• ASSIGNMENT
Look through the material below. Return exactly the lines from the one with "Organism: Lactobacillus crispatus" through the one with "- NAD + trans-3-Chloro-2-propene-1-ol", both included.

• SOURCE MATERIAL

Lactobacillus crispatus strain UMNLC12 (Tjmoutinho/Lactobacillus): Chloroalkane and chloroalkene degradation
Organism: Lactobacillus crispatus
3 reactions and 2 genes.
The model file names no subsystems; reactions are grouped by the subsystem or pathway that their identifiers have in BiGG, VMH, KEGG or MetaCyc.

- NAD + trans-3-Chloro-2-propene-1-ol <-> NADH + H+ + 3-Chloroallyl aldehyde in the cytosol. trans-3-Chloro-2-propene-1-ol:NAD+ oxidoreductase (EC 1.1.1.1), encoded by 47770__SBML_DOTNSBML_DOT__peg_._1167.
- NAD + cis-3-Chloro-2-propene-1-ol <-> NADH + H+ + cis-3-Chloroallyl aldehyde in the cytosol. cis-3-Chloro-2-propene-1-ol:NAD+ oxidoreductase (EC 1.1.1.1), encoded by 47770__SBML_DOTNSBML_DOT__peg_._1167.
- H2O + Dichloromethane <-> Formaldehyde + 2 H+ + 2 Cl- in the cytosol. dichloromethane chloride-lyase (adding H2O; chloride-hydrolysing; formaldehyde-forming) (EC 4.5.1.3), encoded by 47770__SBML_DOTNSBML_DOT__peg_._726.

Genes: 47770__SBML_DOTNSBML_DOT__peg_._1167, 47770__SBML_DOTNSBML_DOT__peg_._726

• EXERCISE OUTPUT
Organism: Lactobacillus crispatus
3 reactions and 2 genes.
The model file names no subsystems; reactions are grouped by the subsystem or pathway that their identifiers have in BiGG, VMH, KEGG or MetaCyc.

- NAD + trans-3-Chloro-2-propene-1-ol <-> NADH + H+ + 3-Chloroallyl aldehyde in the cytosol. trans-3-Chloro-2-propene-1-ol:NAD+ oxidoreductase (EC 1.1.1.1), encoded by 47770__SBML_DOTNSBML_DOT__peg_._1167.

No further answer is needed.